But what about the problems? What about the fact that this industry has no barriers to entry? That means anyone who can develop an app and drum up support can come in and take customers away from incumbents.

To try and create barriers, LYFT and Uber have had to fund their rides, making it unprofitable for anyone, including themselves, to enter and operate.

It’s also why LYFT and Uber are listing now and not later. These money-losing businesses need more cash to continue spending on anything that will stick. Yet nothing seems to be sticking.

If you’re interested in learning more about these ‘problems’, we shot a short video about the potential pitfalls of Uber. They applied to LYFT as well. You can go watch that video, here.

Amazon is a bubble…there I said it!

Many look at Amazon.com, Inc [NASDAQ:AMZN] the same way…a ‘new economy’ stock that is so large and so dominant that it will be impossible for them not to be larger in the years to come.

While I agree Amazon is a good business — likely far better than LYFT will ever be — they’re certainly not worth the price they trade for today. And of course, they too have their problems.

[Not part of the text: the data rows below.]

GO term: cell growth involved in cardiac muscle cell development
Species: Mus musculus
Database: Gene Ontology annotations
Description: The growth of a cardiac muscle cell, where growth contributes to the progression of the cell over time from its initial formation to its mature state.
Identifier: GO:0061049
Parent terms: is a developmental cell growth; part of physiological cardiac muscle hypertrophy; part of cardiac muscle cell development
Aspect: biological process
Evidence codes: IDA direct assay; IEA electronic annotation; IGI genetic interaction; ISO sequence orthology

Genes annotated directly (6):
- Gata4 (GATA binding protein 4): involved in, ISO; IEA
- Ang2 (angiogenin, ribonuclease A family, member 2): acts upstream of or within, IDA PMID:29065170
- Adra1b (adrenergic receptor, alpha 1b): acts upstream of or within, IGI with Adra1a (occurs in cardiac muscle cell; occurs in heart) PMID:12782680 | involved in, IEA
- Adra1a (adrenergic receptor, alpha 1a): acts upstream of or within, IGI with Adra1b (occurs in cardiac muscle cell; occurs in heart) PMID:12782680 | involved in, IEA
- Nppa (natriuretic peptide type A): involved in, IEA
- Meis1 (Meis homeobox 1): involved in, ISO; IEA

Genes annotated directly: involved in, ISO (10):
- Agt (angiotensinogen)
- Pdlim5 (PDZ and LIM domain 5)
- Camk2d (calcium/calmodulin-dependent protein kinase II, delta)
- Myocd (myocardin)
- Agtr2 (angiotensin II receptor, type 2)
- Prkg1 (protein kinase, cGMP-dependent, type I)
- Akap13 (A kinase anchor protein 13)
- Map2k4 (mitogen-activated protein kinase kinase 4)
- Gsk3b (glycogen synthase kinase 3 beta)
- Sorbs2 (sorbin and SH3 domain containing 2)
Organism: Mus musculus
Source: Alliance of Genome Resources disease annotations
Further genes annotated only to more specific terms: 398
Evidence codes: IEA electronic annotation

Associated genes (29):
- Acmsd (amino carboxymuconate semialdehyde decarboxylase): implicated via orthology, IEA based on Acmsd (Rno)
- Ambp (alpha 1 microglobulin/bikunin precursor): marker via orthology, IEA based on AMBP (Hsa)
- Cd80 (CD80 antigen): marker via orthology, IEA based on Cd80 (Rno)
- Crp (C-reactive protein, pentraxin-related): marker via orthology, IEA based on CRP (Hsa)
- Drd1 (dopamine receptor D1): implicated via orthology, IEA based on DRD1 (Hsa)
- Edn1 (endothelin 1): marker via orthology, IEA based on Edn1 (Rno)
- Ercc1 (excision repair cross-complementing rodent repair deficiency, complementation group 1): implicated via orthology, IEA based on ERCC1 (Hsa)
- Gfer (growth factor, augmenter of liver regeneration): implicated via orthology, IEA based on GFER (Hsa)
- Grp (gastrin releasing peptide): marker via orthology, IEA based on GRP (Hsa)
- Hif1a (hypoxia inducible factor 1, alpha subunit): marker via orthology, IEA based on Hif1a (Rno)
- Il1b (interleukin 1 beta): implicated via orthology, IEA based on Il1b (Rno)
- Kl (klotho): implicated via orthology, IEA based on Kl (Rno)
- Mt1 (metallothionein 1): marker via orthology, IEA based on Mt1a (Rno)
- Mt2 (metallothionein 2): marker via orthology, IEA based on Mt2 (Rno)
- Mthfr (methylenetetrahydrofolate reductase): implicated via orthology, IEA based on MTHFR (Hsa)
- Nampt (nicotinamide phosphoribosyltransferase): marker via orthology, IEA based on Nampt (Rno)
- Nphs1 (nephrosis 1, nephrin): marker via orthology, IEA based on Nphs1 (Rno)
- Parp1 (poly (ADP-ribose) polymerase family, member 1): marker via orthology, IEA based on Parp1 (Rno)
- Phex (phosphate regulating endopeptidase homolog, X-linked): marker via orthology, IEA based on Phex (Rno)
- Ppargc1a (peroxisome proliferative activated receptor, gamma, coactivator 1 alpha): implicated via orthology, IEA based on Ppargc1a (Rno)
- Rhcg (Rh family C glycoprotein): marker via orthology, IEA based on Rhcg (Rno)
- Serpinf1 (serine (or cysteine) peptidase inhibitor, clade F, member 1): marker via orthology, IEA based on SERPINF1 (Hsa)
- Slc22a2 (solute carrier family 22 (organic cation transporter), member 2): marker via orthology, IEA based on Slc22a2 (Rno)
- Slco4c1 (solute carrier organic anion transporter family, member 4C1): marker via orthology, IEA based on Slco4c1 (Rno)
- Spp1 (secreted phosphoprotein 1): marker via orthology, IEA based on SPP1 (Hsa)
- Tbxa2r (thromboxane A2 receptor): implicated via orthology, IEA based on Tbxa2r (Rno)
- Tlr2 (toll-like receptor 2): marker via orthology, IEA based on Tlr2 (Rno)
- Tlr4 (toll-like receptor 4): marker via orthology, IEA based on Tlr4 (Rno)
- Tnfrsf1b (tumor necrosis factor receptor superfamily, member 1b): marker via orthology, IEA based on TNFRSF1B (Hsa)

Disease: kidney failure
A kidney disease characterized by the failure of the kidneys to adequately filter waste products from the blood.
Identifier: DOID:1074
Synonyms: kidney failures; kidney insufficiency; renal failure; renal failures; renal insufficiency; renal unsufficiency
Parent terms: is a kidney disease
Child terms with annotated genes: ARC syndrome (2); autosomal dominant tubulointerstitial kidney disease 4 (2); renal coloboma syndrome (1); progressive myoclonus epilepsy 4 (1); X-linked nephrolithiasis type I (1); acute kidney failure (214); uremia (36); chronic kidney disease (240)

One of them happens to be Australia…

From the AFR:

Amazon’s land grab for the e-commerce and cloud computing markets in Australia have resulted in soaring revenues, but also mounting losses.

Accounts just lodged with the corporate regulator show that Amazon Commercial Services, the Australian e-commerce business, made $292.3 million of revenue in calendar 2018, its first full trading year, but lost $5.3 million after tax.

Meanwhile Amazon Web Services, which rents computing power to small-to-medium sized businesses and opened its first Australian data centre in 2012, made $306 million sales (plus $12 million as a landlord to related parties) but lost $15.7 million after a $6.9 million provision for income taxes.

The 2018 losses compound losses from the 2017 calendar year, when Amazon Commercial Services lost $8.9 million (after a $3.2 million tax bill) on $17.4 million revenue, and Amazon Web Services lost $8.4 million on $206.2 million of income.

Yet people buy the stock because it’s gone up before. Forecasts for future financials are stellar. Maybe Amazon’s stock is creating one of those nice patterns investors like to look at and admire.

But the problem Amazon suffers from is similar to LYFT.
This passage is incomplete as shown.